Our most recent publication was in Cortex, where we investigated how the human imagination changes with age (see our article for more details).

An important research topic is the study of the adolescent brain, brain development, cognitive and emotional development. Recently, we have studied adolescent sleep and, by measuring the brain activity of sleeping chaperones, we have obtained results that challenge the scientific view of the development of certain areas of the brain during puberty. To better understand the role of sleep in the retention of new knowledge, we need to understand more about the unstimulated brain processes that are not involved in action control.

Another promising line of our research on adolescents focuses on the relationship between cognitive abilities and biological age.

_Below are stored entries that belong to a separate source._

# DPF3

Organism: Homo sapiens
Source: Harmonizome dataset CM4AI KOLF21J CRISPRi Gene Perturbation Atlas
Set type: gene perturbation
Association: gene-gene perturbation associations by differential expression of gene A following perturbation of gene B
Measurement: gene expression by RNA-seq

D4, zinc and double PHD fingers, family 3. This gene encodes a member of the D4 protein family. The encoded protein is a transcription regulator that binds acetylated histones and is a component of the BAF chromatin remodeling complex. Alternate splicing results in multiple transcript variants encoding different isoforms. [provided by RefSeq, Jul 2013] (NCBI Entrez Gene Database, 8110)

Increased expression (231):
ATP5MGL, TRAF3IP3, C1orf146, MYH13, PSMA8, XKRX, FAM228A, FAM209A, GUCY2D, IL16, SHC4, BRDT, ATOH1, EPX, GPR78, H4C12, SLFN12L, MAJIN, LOC124906010, CYP7A1, LVRN, CIROZ, ASPA, CTRC, HTR6,
RSPO1, CELA3B, OLIG3, PAX6, OR2J3, PERM1, RAX, DUSP10, IQCC, DPEP2, DGAT2L6, PDYN, FLI1, TDO2, ITIH2, MYL4, GSTT2, SPX, KLLN, BMP3, VSX1, ATOH7, TCN1, KIF2B, CD68,
RGPD3, TMEM71, HBZ, NCKAP1L, SPRR1B, FAM9B, NAPSA, LOC124903317, SLC7A13, ARX, CAPN9, GPR35, FFAR1, TCERG1L, FMOD, NEURL3, OR1C1, H3-5, CRACDL, CIMAP2, CIMIP4, LITAFD, CIMIP3, PEAK3, H2AC1,
LOC124909439, CFAP141, FLACC1, CMKLR1, ZNF705A, CHRD, SLC35D3, FPR1, TBX21, S100B, NRN1, GPR75, RNF17, UPK3B, SIM2, SH3TC1, SDR16C5, HAL, C7, C3, SBSN, FOXI2, PRR4, RASAL3, SLC9A4,
LY86, LRRN4, TPSB2, F2RL3, TDRD12, WFDC9, INHA, C11orf98, TAGAP, CST4, LCNL1, GAGE10, APOD, KCNC2, PLA2G4E, GNG8, AKNAD1, HSPB2, IER5L, PAGE4, CCDC27, PPP1R27, FAIM2, TYR, LGALS14,
TRIM7, CSF1R, FLRT3, AKR7A3, B4GALNT1, MORN5, KLK4, PLA1A, CCDC177, VWA3B, NUPR1, PCDHGA1, C2CD4A, TMIGD3, DBX2, CD8A, MAGEC3, GALNT5, NUTM2F, POTEF, ACKR1, IL37, FUT3, PF4V1, RERGL,
APOL1, AQP1, PARP15, ABCA10, ERAP2, SMCO3, TBC1D26, C9orf57, CTAG2, MC5R, FGF6, GHRH, PASD1, CNTN3, RAG1, TSEN2, SLC12A2, PCYOX1L, SLC41A2, TTC38, GRB7, LUC7L, HNRNPDL, CAPNS1, SEMA6D,
GUCY2C, MCM10, DYNLL2, TMEM192, GIN1, TRAF1, SLC17A6, SLCO2B1, C17orf113, MAPK11, TKTL1, HPF1, FAM177A1, ATAD2, PSTK, MISO1, DOCK9, SUB1, DAW1, FAM240A, MRFAP1L1, TNRC6A, FAM20C, FARP1, SPINK5,
MRPS27, AGPAT1, MAP3K9, PDGFRB, CNRIP1, SAP30L, MBD6, NOP14, DPY19L1, UBQLN1, SKIC2, CAPZA1, UBTF, WAPL, FMN1, GPR158, PIP4P2, DCTPP1, ZDHHC22, TGFB1, MTCL1, RBPJ, CLEC4A, CFAP52, BTNL9,
SLC5A11, ABCB1, ABTB1, KRT8, CCDC92, EDIL3

Decreased expression (90):
- TMEM220 (transmembrane protein 220)
- DCAF1 (DDB1 and CUL4 associated factor 1)
- MAP6D1 (MAP6 domain containing 1)
- LDB3 (LIM domain binding 3)
- PTGER4 (prostaglandin E receptor 4)
- POTEJ (POTE ankyrin domain family member J)
- ZGLP1 (zinc finger GATA like protein 1)
- NFIX (nuclear factor I X)
- PTPRE (protein tyrosine phosphatase receptor type E)
- CACNA2D4 (calcium voltage-gated channel auxiliary subunit alpha2delta 4)
- BIN2 (bridging integrator 2)
- VCX (variable charge X-linked)
- AGT (angiotensinogen)
- DNAH1 (dynein axonemal heavy chain 1)
- ITIH4 (inter-alpha-trypsin inhibitor heavy chain 4)
- CLCF1 (cardiotrophin like cytokine factor 1)
- DCST2 (DC-STAMP domain containing 2)
- CMPK2 (cytidine/uridine monophosphate kinase 2)
- GGTA1 (glycoprotein alpha-galactosyltransferase 1 (inactive))
- PEBP4 (phosphatidylethanolamine binding protein 4)
- CDK20 (cyclin dependent kinase 20)
- PATL2 (PAT1 homolog 2)
- ADAM12 (ADAM metallopeptidase domain 12)
- CRB1 (crumbs cell polarity complex component 1)
- ABI3 (ABI family member 3)
- MEIS1 (Meis homeobox 1)
- LTC4S (leukotriene C4 synthase)
- AMDHD1 (amidohydrolase domain containing 1)
- ZNF230 (zinc finger protein 230)
- LRATD1 (LRAT domain containing 1)
- SEL1L2 (SEL1L2 adaptor subunit of SYVN1 ubiquitin ligase)
- SVOP (SV2 related protein)
- MAP6 (microtubule associated protein 6)
- RGPD4 (RANBP2 like and GRIP domain containing 4)
- TACSTD2 (tumor associated calcium signal transducer 2)
- AMH (anti-Mullerian hormone)
- ATP10B (ATPase phospholipid transporting 10B (putative))
- SPDYE6 (speedy/RINGO cell cycle regulator family member E6)
- ZNF879 (zinc finger protein 879)
- PTPRN (protein tyrosine phosphatase receptor type N)
- ATP6V0A4 (ATPase H+ transporting V0 subunit a4)
- ST3GAL4 (ST3 beta-galactoside alpha-2,3-sialyltransferase 4)
- DDX39B (DExD-box helicase 39B)
- GARRE1 (granule associated Rac and RHOG effector 1)
- EHBP1L1 (EH domain binding protein 1 like 1)
- ANAPC16 (anaphase promoting complex subunit 16)
- RBM18 (RNA binding motif protein 18)
- ADSL (adenylosuccinate lyase)
- RNFT1 (ring finger protein, transmembrane 1)
- MYT1L (myelin transcription factor 1 like)
- DRC3 (dynein regulatory complex subunit 3)
- CALCB (calcitonin related polypeptide beta)
- KHDRBS2 (KH RNA binding domain containing, signal transduction associated 2)
- FLCN (folliculin)
- SLC3A2 (solute carrier family 3 member 2)
- DUSP19 (dual specificity phosphatase 19)
- C19orf18 (chromosome 19 open reading frame 18)
- DNMT3A (DNA methyltransferase 3 alpha)
- PHPT1 (phosphohistidine phosphatase 1)
- RPS6 (ribosomal protein S6)
- SURF4 (surfeit 4)
- RPL23A (ribosomal protein L23a)
- EFCAB14 (EF-hand calcium binding domain 14)
- BEGAIN (brain enriched guanylate kinase associated)
- CDH7 (cadherin 7)
- HPD (4-hydroxyphenylpyruvate dioxygenase)
- LMLN (leishmanolysin like peptidase)
- RANBP3 (RAN binding protein 3)
- TRIR (telomerase RNA component interacting RNase)
- ODAD3 (outer dynein arm docking complex subunit 3)
- USP33 (ubiquitin specific peptidase 33)
- FBXW8 (F-box and WD repeat domain containing 8)
- IL23A (interleukin 23 subunit alpha)
- NT5E (5'-nucleotidase ecto)
- PLXNA4 (plexin A4)
- MRS2 (magnesium transporter MRS2)
- VMP1 (vacuole membrane protein 1)
- IQSEC1 (IQ motif and Sec7 domain ArfGEF 1)
- RDM1 (RAD52 motif containing 1)
- PRELID1 (PRELI domain containing 1)
- SLC4A4 (solute carrier family 4 member 4)
- KCTD14 (potassium channel tetramerization domain containing 14)
- DTWD1 (DTW motif tRNA-uridine aminocarboxypropyltransferase 1)
- SPIN4 (spindlin family member 4)
- MRPL41 (mitochondrial ribosomal protein L41)
- SLC35E4 (solute carrier family 35 member E4)
- RWDD3 (RWD domain containing 3)
- THG1L (tRNA-histidine guanylyltransferase 1 like)
- RGS6 (regulator of G protein signaling 6)
- PRICKLE3 (prickle planar cell polarity protein 3)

While adolescents of roughly the same age face the same expectations at school, if we classify the same youngsters according to the development of their skeletal system, there will be a very large variation in their biological age, and in addition, pubertal maturation occurs with a large difference between boys and girls.

By comparing the development of bone age and cognitive ability, we can get a much more accurate picture of adolescent development, separating the biological and experiential elements within this. The results of this research could play a key role not only in curriculum development but also in the diagnosis and prevention of the development of adolescent mental disorders.

Much of the research is carried out under the auspices of the ELKH-ELTE-PPKE Adolescent Development Research Group, and measurements are carried out in the instrumental laboratory at the PPKE. How can you get involved in the research?

We welcome doctoral students interested in our topics and open to empirical research, as well as masters students in psychology who are about to write their thesis. We have a room equipped with a sleep monitor for instrumental sleep studies, our child and adult EEG capsules for various research directions, which can be used in professional, noise-isolated conditions, and an eye movement monitor. In the laboratory area, it is possible to conduct interviews in a relaxed environment or to carry out questionnaire tests.

What will you be doing in the framework of the recently awarded OTKA grant?

This proposal was submitted in collaboration with István Winkler, Senior Research Fellow at the ELKH Natural Sciences Research Centre, and aims to measure the vividness of mental imagery. We would like to measure this using a vision paradigm and an auditory paradigm, and then use the new methods to select individuals with very vivid and not at all vivid imagination, whose cortical activity would be compared using EEG. We are looking forward to welcoming interested ELTE PPK students to participate in this project!